国際理解プログラム

 世界で発生している災害を調べ,海外生活者や外国人の話を聞き,異なる文化や価値観をグループ学習やワークショップを通して理解し,東日本大震災の被災と復興の様子を発信し,防災・減災についての取組を共有します。このプログラムではJICAや国際交流協会などと連携協力しています。
 「防災・減災」というキーワードを通して,ユネスコスクール加盟校をはじめとした世界各国の人々とつながります。

国際理解プログラム

台湾防災ジュニアリーダー研修 交流会

2月1日(水)に台湾防災ジュニアリーダー(25名)と災害科学科2年生(14名)の交流会を,本校iRisHallにて行いました。両国の文化についての相違点・共通点を知るとともに災害に対する考え方や防災・減災についての取り組みについて理解を深めることができました。また,今回はコミュニケーションツールとしてICT(「多言語音声認識&翻訳」のアプリケーション)を活用しました。異なる言語を使用しながら円滑にコミュニケーションを取ることができ,地域に住む外国人との災害時の緊急を要するコミュニケーション手段としての可能性も実感することができました。

 

災害による被害を最小限に抑えるための「自助」「共助」「公助」の考え方が重要であるため,今回は「自助」に焦点を絞り,災害時に身の安全を確保して生き延びるための備えとして,どのような物品が必要かについてグループで話し合いました。 

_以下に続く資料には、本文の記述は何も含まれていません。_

AGORA2 Klebsiella pneumoniae subsp pneumoniae KPNIH5: Glyoxylate and dicarboxylate metabolism
Organism: Klebsiella pneumoniae subsp pneumoniae KPNIH5
19 reactions and 48 genes.
Reactions are grouped by the subsystem they have in other AGORA2 strains.

reaction | equation | compartment | EC | gene rule | PMID
2-Hydroxy-3-oxoadipate glyoxylate-lyase (carboxylating) | 2-Hydroxy-3-oxoadipate + CO2 <=> 2-Oxoglutarate + glyoxylate + H+ | cytoplasm | - | KPNIH5_RS25415 | -
Glyoxylate Oxidase | glyoxylate + H2O + NAD+ => 2 H+ + NADH + oxalate(2-) | cytoplasm | - | WP_004151810.1 or WP_004151779.1 or WP_004151035.1 or KPNIH5_RS14465 or WP_004150814.1 or WP_004152003.1 or KPNIH5_RS02810 or WP_004151568.1 or KPNIH5_RS18970 or WP_002901243.1 or WP_002915818.1 | -
Glyoxylate synthase, reversible | CoA + H+ + L-malate <=> Acetyl-CoA + glyoxylate + H2O | cytoplasm | 2.3.3.9 | 1087444.3.2541_44.peg | -
Glycolate dehydrogenase (NAD) | glyoxylate + H+ + NADH => glycolate + NAD+ | cytoplasm | 1.1.1.26 | unknown gene and WP_002901726.1 | -
Glycolate Dehydrogenase (NADP) | glyoxylate + H+ + NADPH => glycolate + NADP+ | cytoplasm | 1.1.1.79 | WP_002901726.1 and unknown gene | -
N,N-Dimethylformamide amidohydrolase | DMF|N,N-Dimethylmethanamide|N,N-Dimethylformamide + H2O <=> Dimethylamine + Formate | cytoplasm | - | KPNIH5_RS24760 | -
Formate Dehydrogenase | Formate + NAD+ => CO2 + NADH | cytoplasm | 1.2.1.2 | KPNIH5_RS16335 or KPNIH5_RS16325 or KPNIH5_RS16320 or KPNIH5_RS16330 or KPNIH5_RS12070 or KPNIH5_RS12865 or KPNIH5_RS12860 or KPNIH5_RS12875 or KPNIH5_RS12870 or KPNIH5_RS12855 | -
formamidase | Formamide + H2O => Formate + Ammonium | cytoplasm | 3.5.1.49 | - | -
Glycolaldehyde Dehydrogenase | glycolaldehyde + H2O + NAD+ => glycolate + 2 H+ + NADH | cytoplasm | 1.2.1.21 | KPNIH5_RS18505 | -
Glycoaldehyde:CO2 ligase | CO2 + glycolaldehyde => H+ + 3-hydroxypyruvate | cytoplasm | 4.1.1.40 | WP_004143067.1 or WP_002916291.1 or KPNIH5_RS12625 or KPNIH5_RS18715 or WP_002882947.1 or KPNIH5_RS17710 or KPNIH5_RS19200 | -
hydroxypyruvate isomerase | 3-hydroxypyruvate <=> 2-Hydroxy-3-oxopropanoate | cytoplasm | 5.3.1.22 | KPNIH5_RS17980 | -
tartronate semialdehyde reductase irreversible | 2-Hydroxy-3-oxopropanoate + H+ + NADH => D-glycerate + NAD+ | cytoplasm | - | WP_002917952.1 or KPNIH5_RS26950 or KPNIH5_RS26950 or WP_002917952.1 | -
Glycerate Kinase | ATP + D-glycerate => D-Glycerate 2-phosphate + ADP + H+ | cytoplasm | 2.7.1.165, 2.7.1.31 | WP_002907739.1 or KPNIH5_RS10200 or KPNIH5_RS09680 | -
(R,R)-tartrate carboxy-lyase (D-glycerate-forming) | H+ + L-tartrate <=> CO2 + D-glycerate | cytoplasm | 4.1.1.73 | (KPNIH5_RS24545 or KPNIH5_RS11820) and (KPNIH5_RS24545 or KPNIH5_RS11820) | -
tartronate semialdehyde reductase, NADP | 2-Hydroxy-3-oxopropanoate + H+ + NADPH <=> D-glycerate + NADP+ | cytoplasm | 1.1.1.60 | WP_002917952.1 or KPNIH5_RS26950 or KPNIH5_RS26950 or WP_002917952.1 | -
lacaldehyde reductase (S-propane-1,2-diol forming) | H+ + (S)-lactaldehyde + NADH <=> (S)-propane-1,2-diol + NAD+ | cytoplasm | 1.1.1.77 | KPNIH5_RS16560 or WP_002882871.1 or WP_004151075.1 or KPNIH5_RS16560 or WP_002882871.1 or WP_004151075.1 | -
Phosphoglycolate Phosphatase | 2-phosphonatoglycolate(3-) + H2O => glycolate + phosphate | cytoplasm | 3.1.3.18 | KPNIH5_RS20620 or WP_002920257.1 | -
tartrate dehydrogenase | NAD+ + L-tartrate <=> H+ + NADH + Oxaloglycolate | cytoplasm | 1.1.1.93 | ((KPNIH5_RS11820 or KPNIH5_RS24545) and (KPNIH5_RS11820 or KPNIH5_RS24545)) or WP_002898577.1 or WP_002901724.1 or KPNIH5_RS11820 or KPNIH5_RS24545 | -
meso-Tartaric acid:NAD+ oxidoreductase | NAD+ + meso-Tartrate <=> H+ + NADH + Oxaloglycolate | cytoplasm | 1.1.1.93 | ((KPNIH5_RS11820 or KPNIH5_RS24545) and (KPNIH5_RS11820 or KPNIH5_RS24545)) or KPNIH5_RS11820 or WP_002901724.1 or WP_002898577.1 or KPNIH5_RS24545 | -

「地域の実情を考慮してオリジナルの災害時持ち出し袋の物品を考えること」を目標に設定し,まずは日本と台湾の災害・生活・文化について情報交換しました。そうしてまとめた共通点・相違点を踏まえながら,非常持ち出し袋の物品にどのようなものを含めたいかを話し合いました。 

話し合いの中では気候による持ち物の違いや,家の中で起こりえることの想定にも違いがあり,今後の防災・減災の取り組みを考える上での新しい目線があるということを学びました。また,台湾で一般的な災害食を紹介してもらい,試食させてもらうことで食文化の違いについて理解を深めることもできました。

 

【グループワーク・災害食試食の様子】

「世界津波の日」2019 高校生サミット in 北海道 に参加しました。

9月10日(火)~11日(水)に「『世界津波の日』2019高校生サミットin 北海道」が,北海道立総合体育センターを会場に行われ,本校からは3名の生徒が参加してきました。事前には,本校が行っている,多賀城市内の被災地を歩く「まち歩き」に参加したり,八幡地区で,地元の方から当時の様子や被災状況を教えていただき,その後,八幡地区の施設に津波標識設置活動を行ったことを踏まえて,サミットに参加しました。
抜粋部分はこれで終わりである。